Helai demi helai benang warna-warni ia tenun hingga membentuk kain indah khas Bumi Flobamora, nama lain dari NTT. "Ini butuh waktu sekitar satu minggu lagi agar selesai," kata Regina, ketika dijumpai ANTARA, sambil mengoperasikan alat tenun bantuan dari Kementerian Sosial itu.
Kain tersebut kemudian dijual ke salah seorang tetangganya yang telah memesan jauh-jauh hari untuk atribut saat hajatan.

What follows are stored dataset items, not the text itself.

Mixed, incl. Protein folding, and Protein catabolic process: GCA_001636415_00308, GCA_001636415_00468, GCA_001636415_00494, GCA_001636415_00495, GCA_001636415_00496, GCA_001636415_00497, GCA_001636415_00498, GCA_001636415_00499, GCA_001636415_00500, GCA_001636415_00663, GCA_001636415_00664, GCA_001636415_01056, GCA_001636415_01721, GCA_001636415_01745, GCA_001636415_01851, GCA_001636415_01886, GCA_001636415_02077, GCA_001636415_02078, GCA_001636415_02109, GCA_001636415_02565, GCA_001636415_02711, GCA_001636415_02716, GCA_001636415_02720, GCA_001636415_02877, GCA_001636415_02971, GCA_001636415_03262, GCA_001636415_03355, GCA_001636415_03963, GCA_001636415_04032, GCA_001636415_04279, GCA_001636415_04280, GCA_001636415_04281, GCA_001636415_04282, GCA_001636415_04414, GCA_001636415_04417, GCA_001636415_04476, GCA_001636415_04867, GCA_001636415_04874, GCA_001636415_04988, GCA_001636415_05121
Mixed, incl. Protein folding, and Protein catabolic process: GCA_001636415_00308, GCA_001636415_00468, GCA_001636415_00663, GCA_001636415_00664, GCA_001636415_01056, GCA_001636415_01721, GCA_001636415_01745, GCA_001636415_01851, GCA_001636415_01886, GCA_001636415_02077, GCA_001636415_02078, GCA_001636415_02109, GCA_001636415_02565, GCA_001636415_02711, GCA_001636415_02716, GCA_001636415_02720, GCA_001636415_02877, GCA_001636415_02971, GCA_001636415_03262, GCA_001636415_03355, GCA_001636415_03963, GCA_001636415_04032, GCA_001636415_04279, GCA_001636415_04280, GCA_001636415_04281, GCA_001636415_04282, GCA_001636415_04414, GCA_001636415_04417, GCA_001636415_04476, GCA_001636415_04867, GCA_001636415_04874, GCA_001636415_04988, GCA_001636415_05121
Mixed, incl. Protein folding chaperone, and Stress response: GCA_001636415_00308, GCA_001636415_00663, GCA_001636415_00664, GCA_001636415_01056, GCA_001636415_01886, GCA_001636415_02077, GCA_001636415_02078, GCA_001636415_02109, GCA_001636415_02565, GCA_001636415_02711, GCA_001636415_02716, GCA_001636415_02720, GCA_001636415_03355, GCA_001636415_04279, GCA_001636415_04280, GCA_001636415_04281, GCA_001636415_04282, GCA_001636415_04414, GCA_001636415_04417, GCA_001636415_04867, GCA_001636415_04874, GCA_001636415_04988
Protein folding chaperone, and Stress response: GCA_001636415_00308, GCA_001636415_00663, GCA_001636415_00664, GCA_001636415_01056, GCA_001636415_01886, GCA_001636415_02109, GCA_001636415_02565, GCA_001636415_02711, GCA_001636415_02716, GCA_001636415_02720, GCA_001636415_03355, GCA_001636415_04279, GCA_001636415_04280, GCA_001636415_04281, GCA_001636415_04282, GCA_001636415_04874, GCA_001636415_04988
Mixed, incl. Unfolded protein binding, and Clp protease: GCA_001636415_00308, GCA_001636415_00663, GCA_001636415_00664, GCA_001636415_01886, GCA_001636415_02109, GCA_001636415_02565, GCA_001636415_04279, GCA_001636415_04280, GCA_001636415_04281, GCA_001636415_04282, GCA_001636415_04988
Protein folding chaperone, and DnaJ molecular chaperone homology domain: GCA_001636415_00663, GCA_001636415_00664, GCA_001636415_04279, GCA_001636415_04280, GCA_001636415_04281
Peptidase complex, and Clp protease: GCA_001636415_02077, GCA_001636415_02078, GCA_001636415_04414, GCA_001636415_04417, GCA_001636415_04867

Sesekali wanita paruh baya itu harus menghentikan pekerjaan menenun saat ada pelanggan hendak berbelanja di warung sayur miliknya. Begitulah aktivitas keseharian Regina, setahun terakhir ini. Tidak hanya berjualan di warung sayur yang ia bangun sejak 2012, kini Regina juga menggeluti dunia ekonomi kreatif, dengan membuat kain tenun khas NTT.
Sebelum 2012, tidak pernah terpikirkan oleh Regina untuk mencari penghidupan di kampung halaman, seperti saat ini. Karena minimnya pilihan lapangan pekerjaan bagi yang berpendidikan rendah, angan-angan menjadi tenaga kerja di luar negeri, khususnya di Malaysia, jamak terpikirkan oleh masyarakat di Kefamenanu, termasuk Regina. Kala itu, iming-iming mendapatkan uang banyak dengan bekerja sebagai buruh migran menjadi magnet bagi Regina dan sebagian warga lainnya.
Rupanya janji gaji besar sebagai asisten rumah tangga (ART) di Malaysia hanya sebatas bualan para makelar tenaga kerja. Alih-alih meraup uang banyak, Regina justru mendapatkan perlakukan tidak manusiawi dan gajinya ditahan oleh majikan.
Bahkan selama setelah dua tahun bekerja, dia hanya menerima total Rp4 juta. Padahal, seharusnya total gajinya selama dua tahun menjadi ART tidak kurang dari Rp27 juta.
Majikannya banyak memotong gaji untuk biaya perawatan Regina yang sering keluar masuk rumah sakit. Seringnya Regina sakit bukan tanpa alasan. Bagaimana tidak, selama dua tahun bekerja di Penang, Malaysia, ibu lima anak itu mendapatkan ruang tidur tanpa kasur dan porsi makan yang sedikit. Celakanya, jam kerja Regina pun tidak menentu.
Rasa kapok atas perlakukan buruk majikannya, ditambah rindu kampung halaman, terus menghinggapi benak Regina. Akhirnya ia bulat memutuskan berhenti bekerja di Malaysia. Ia berfikir lebih baik hidup susah di kampung halaman, daripada susah di negara lain dan dicurangi majikan.